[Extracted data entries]
>>>

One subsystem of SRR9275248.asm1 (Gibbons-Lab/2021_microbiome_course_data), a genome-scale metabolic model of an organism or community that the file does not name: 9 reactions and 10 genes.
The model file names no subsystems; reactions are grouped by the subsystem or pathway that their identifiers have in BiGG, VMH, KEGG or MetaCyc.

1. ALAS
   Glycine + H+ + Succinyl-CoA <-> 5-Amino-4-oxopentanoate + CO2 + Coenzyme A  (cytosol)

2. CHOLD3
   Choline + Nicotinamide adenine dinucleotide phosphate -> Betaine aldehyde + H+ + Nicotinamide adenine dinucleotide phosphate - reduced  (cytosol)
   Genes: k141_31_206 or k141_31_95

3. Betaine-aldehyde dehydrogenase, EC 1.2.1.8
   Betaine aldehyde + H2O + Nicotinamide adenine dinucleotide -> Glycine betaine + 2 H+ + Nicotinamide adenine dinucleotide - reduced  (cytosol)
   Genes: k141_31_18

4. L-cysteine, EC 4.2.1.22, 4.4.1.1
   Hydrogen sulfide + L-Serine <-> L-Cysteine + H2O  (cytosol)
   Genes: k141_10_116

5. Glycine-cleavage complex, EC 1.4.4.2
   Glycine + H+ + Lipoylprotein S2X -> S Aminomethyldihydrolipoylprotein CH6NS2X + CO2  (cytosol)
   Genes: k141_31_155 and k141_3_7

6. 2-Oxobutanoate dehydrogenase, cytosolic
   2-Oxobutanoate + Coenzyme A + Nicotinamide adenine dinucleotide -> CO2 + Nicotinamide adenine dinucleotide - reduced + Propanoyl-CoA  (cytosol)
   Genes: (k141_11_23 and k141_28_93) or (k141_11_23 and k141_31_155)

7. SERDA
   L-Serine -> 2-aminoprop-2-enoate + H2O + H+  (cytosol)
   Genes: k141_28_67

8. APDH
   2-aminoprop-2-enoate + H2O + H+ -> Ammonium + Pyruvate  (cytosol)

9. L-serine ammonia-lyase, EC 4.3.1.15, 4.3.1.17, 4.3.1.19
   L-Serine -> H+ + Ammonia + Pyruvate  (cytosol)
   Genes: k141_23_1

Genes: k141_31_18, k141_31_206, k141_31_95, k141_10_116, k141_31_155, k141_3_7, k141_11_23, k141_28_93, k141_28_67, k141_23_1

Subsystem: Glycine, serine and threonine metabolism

<<<

_TASK_
All that belongs in your answer is the stretch of entries above from the line with "The model file" through the line with "4. L-cysteine, EC 4.2.1.22, 4.4.1.1", printed exactly.

_SOLUTION FOR THIS TASK_
The model file names no subsystems; reactions are grouped by the subsystem or pathway that their identifiers have in BiGG, VMH, KEGG or MetaCyc.

1. ALAS
   Glycine + H+ + Succinyl-CoA <-> 5-Amino-4-oxopentanoate + CO2 + Coenzyme A  (cytosol)

2. CHOLD3
   Choline + Nicotinamide adenine dinucleotide phosphate -> Betaine aldehyde + H+ + Nicotinamide adenine dinucleotide phosphate - reduced  (cytosol)
   Genes: k141_31_206 or k141_31_95

3. Betaine-aldehyde dehydrogenase, EC 1.2.1.8
   Betaine aldehyde + H2O + Nicotinamide adenine dinucleotide -> Glycine betaine + 2 H+ + Nicotinamide adenine dinucleotide - reduced  (cytosol)
   Genes: k141_31_18

4. L-cysteine, EC 4.2.1.22, 4.4.1.1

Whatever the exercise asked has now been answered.